• [Exercise]:
Each record has to be returned exactly as it appears.

(Dataset records)
Redox Metabolism in Skermania piniformis NBRC 15059
Subsystem of EMBL GEMs Skermania piniformis NBRC 15059, a genome-scale metabolic model of Skermania piniformis NBRC 15059. It holds 6 reactions and 10 genes.
The model file names no subsystems; reactions are grouped by the subsystem or pathway that their identifiers have in BiGG, VMH, KEGG or MetaCyc.

- Mycothiol (reduced) + Bimane → 2 H+ + Bimane conjugated mycothiol (mtb) in the cytosol. BMNMSHS, no gene assigned.
- ATP + L-Cysteine + 1D-myo-inositol 2-deoxy-D-glucopyranoside → AMP + 2 H+ + Diphosphate + Cys-1D-myo-inositol 2-deoxy-D-glucopyranoside in the cytosol. Cys-1D-myo-inositol 2-deoxy-D-glucopyranoside synthase, encoded by WP_066469968.1.
- 2 H+ [cytosol] + Menaquinol 8 [cytosol] + 0.5 O2 [cytosol] → H2O [cytosol] + Menaquinone 8 [cytosol] + 2 H+ [extracellular space]. CYTBD2, encoded by WP_066474033.1 and WP_066474036.1 and WP_066474038.1 and WP_066474040.1.
- Formyl-CoA + H2O → Coenzyme A + Formate + H+ in the cytosol. Formyl coa hydrolase (EC 3.1.2.10), encoded by WP_066468291.1.
- Hydrogen peroxide + Methanol → Formaldehyde + 2 H2O in the cytosol. Peroxidase (multiple substrates) (EC 1.11.1.7), encoded by WP_083530333.1.
- Formaldehyde + H2O + Nicotinamide adenine dinucleotide → Formate + 2 H+ + Nicotinamide adenine dinucleotide - reduced in the cytosol. Aldehyde dehydrogenase  formaldehyde  NAD (EC 1.2.1.46), encoded by WP_066469628.1 or WP_066470925.1 or WP_066471592.1.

• [Answer section]:
Redox Metabolism in Skermania piniformis NBRC 15059
Subsystem of EMBL GEMs Skermania piniformis NBRC 15059, a genome-scale metabolic model of Skermania piniformis NBRC 15059. It holds 6 reactions and 10 genes.
The model file names no subsystems; reactions are grouped by the subsystem or pathway that their identifiers have in BiGG, VMH, KEGG or MetaCyc.

- Mycothiol (reduced) + Bimane → 2 H+ + Bimane conjugated mycothiol (mtb) in the cytosol. BMNMSHS, no gene assigned.
- ATP + L-Cysteine + 1D-myo-inositol 2-deoxy-D-glucopyranoside → AMP + 2 H+ + Diphosphate + Cys-1D-myo-inositol 2-deoxy-D-glucopyranoside in the cytosol. Cys-1D-myo-inositol 2-deoxy-D-glucopyranoside synthase, encoded by WP_066469968.1.
- 2 H+ [cytosol] + Menaquinol 8 [cytosol] + 0.5 O2 [cytosol] → H2O [cytosol] + Menaquinone 8 [cytosol] + 2 H+ [extracellular space]. CYTBD2, encoded by WP_066474033.1 and WP_066474036.1 and WP_066474038.1 and WP_066474040.1.
- Formyl-CoA + H2O → Coenzyme A + Formate + H+ in the cytosol. Formyl coa hydrolase (EC 3.1.2.10), encoded by WP_066468291.1.
- Hydrogen peroxide + Methanol → Formaldehyde + 2 H2O in the cytosol. Peroxidase (multiple substrates) (EC 1.11.1.7), encoded by WP_083530333.1.
- Formaldehyde + H2O + Nicotinamide adenine dinucleotide → Formate + 2 H+ + Nicotinamide adenine dinucleotide - reduced in the cytosol. Aldehyde dehydrogenase  formaldehyde  NAD (EC 1.2.1.46), encoded by WP_066469628.1 or WP_066470925.1 or WP_066471592.1.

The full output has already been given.